На эти так называемые в противоположность придворным маскарадам «вольные» маскарады могли беззазорно приезжать не только мужчины, но и дамы тогдашнего большого петербургского света. Маскарадный костюм, преимущественно «венецианский», или, иначе, «монашеский», то есть широкое домино с надетым на голову широким капюшоном и маска, давал знатным персонам обоего пола возможность быть неузнаваемыми, если только они сами этого желали, так как на вольных маскарадах можно было являться и без маски, но следовало только быть не в обыкновенном платье, а в каком-нибудь костюме. Дрезденша по измышлению развлечений пошла еще далее. По словам ее современника, к ней приезжали знакомые между собой обоего пола пары «для удобного между собою разговора и свидания наедине». Езжали к ней в дом, продолжает он, и знатные дамы, чтобы «других мужей себе по нраву выбирать». Выписывала она издалека в Петербург и таких красавиц-иностранок, которые «по приезде в Петербург жили в великолепных хоромах изобильно и которым жертвоприношение было отовсюду богатое».
V
На одной из происходивших у Дрезденши так называвшихся «вечеринок» в числе гостей было двое молодых артиллеристов. Один из них, немного постарше, был штык-юнкер Мартынов, чин которого соответствовал поручику армии, а другой, лет двадцати трех, с виду очень скромный, был сержант Михайло Васильевич Данилов, занимавшийся приготовлением фейерверков. Этот последний сидел не только призадумавшись, но и крепко пригорюнившись в уголку залы и не принимал никакого участия ни в разговорах, ни в танцах. Он, видимо, был занят какою-то тяжелою думою и не обращал внимания на кружившихся и мелькавших перед его глазами красивых девушек, из которых иные бросали игривые и вызывающие взгляды на красивого сержанта.

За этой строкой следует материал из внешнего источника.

Organism: Homo sapiens
Source: Enrichr library LINCS L1000 Chem Pert
Set type: genes differentially expressed after treatment with a drug or compound
Resource: https://clue.io/

Up-regulated or higher (28):
- AQP1 (aquaporin 1 (Colton blood group))
- ASIC2 (acid sensing ion channel subunit 2)
- C6orf62 (chromosome 6 open reading frame 62)
- CCNC (cyclin C)
- COPZ1 (coat protein complex I subunit zeta 1)
- CPNE6 (copine 6)
- CPOX (coproporphyrinogen oxidase)
- CRYGB (crystallin gamma B)
- CRYGC (crystallin gamma C)
- DLD (dihydrolipoamide dehydrogenase)
- DMP1 (dentin matrix acidic phosphoprotein 1)
- GJB5 (gap junction protein beta 5)
- GUCY1A2 (guanylate cyclase 1 soluble subunit alpha 2)
- IL1B (interleukin 1 beta)
- ITFG1 (integrin alpha FG-GAP repeat containing 1)
- KIF2A (kinesin family member 2A)
- NPEPL1 (aminopeptidase like 1)
- NPRL3 (NPR3 like, GATOR1 complex subunit)
- NRXN2 (neurexin 2)
- OR10J1 (olfactory receptor family 10 subfamily J member 1)
- PKLR (pyruvate kinase L/R)
- PRAMEF11 (PRAME family member 11)
- PRAMEF12 (PRAME family member 12)
- REEP4 (receptor accessory protein 4)
- RPA1 (replication protein A1)
- RREB1 (ras responsive element binding protein 1)
- TNIP1 (TNFAIP3 interacting protein 1)
- YRDC (yrdC N6-threonylcarbamoyltransferase domain containing)

Down-regulated or lower (11):
NPRL3, AAGAB, ACTL8, ASMT, AAK1, TP53, IGHM, CRYZ, PSMB10, BNC2, CLEC4A

Gene set: CPC010 VCAP 24H-BRD-K56024573-10.0
Organism: Homo sapiens
Source: Harmonizome dataset Carcinogenome Chemical Perturbation Carcinogenicity Signatures
Set type: small molecule perturbation
Association: gene-small molecule perturbation associations by differential expression of gene following small molecule perturbation
Measurement: gene expression by L1000 assay

Increased expression (15):
- SUV39H1 (SUV39H1 histone lysine methyltransferase)
- E2F2 (E2F transcription factor 2)
- ACLY (ATP citrate lyase)
- GNA15 (G protein subunit alpha 15)
- MUC1 (mucin 1, cell surface associated)
- CTSW (cathepsin W)
- SSX5 (SSX family member 5)
- REG1A (regenerating family member 1 alpha)
- FCER2 (Fc epsilon receptor II)
- CPAP (centrosome assembly and centriole elongation protein)
- DENND2D (DENN domain containing 2D)
- RBM3 (RNA binding motif protein 3)
- GDF9 (growth differentiation factor 9)
- SMG6 (SMG6 nonsense mediated mRNA decay factor)
- SLC25A13 (solute carrier family 25 member 13)

Decreased expression (9):
THAP11, TEX10, ACOT9, GDF15, CBR1, PPP2R3C, EXOSC4, TRIB3, COPZ2

Gene set: CRCGN017_MCF10A.TP53.M_24H:L02
o-nitrotoluene 33.6 um perturbation at 24 h in MCF10A.TP53.M (Carcinogenome)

Сержанту было, однако, не до них. Он вспоминал теперь о том времени, когда он познакомился с полюбившеюся ему девушкою Шарлоттою, жившею поблизости с ним, в доме Строганова, у известного некогда по своей учености профессора и академика по части астрономии Делиля. Данилов вспомнил, как для свидания с нею он беспрерывно заходил к отцу Шарлотты, торговавшему вином, и как он, не будучи сам питухом, заводил к родителю Шарлотты своих приятелей и потчевал их на свой счет, хотя и был человек куда как не денежный.
Во время этих воспоминаний к нему подошел его сослуживец, штык-юнкер Мартынов, его земляк, который, как старше Данилова и летами и рангом, был не только его добрым товарищем, но и нередко давал ему полезные наставления.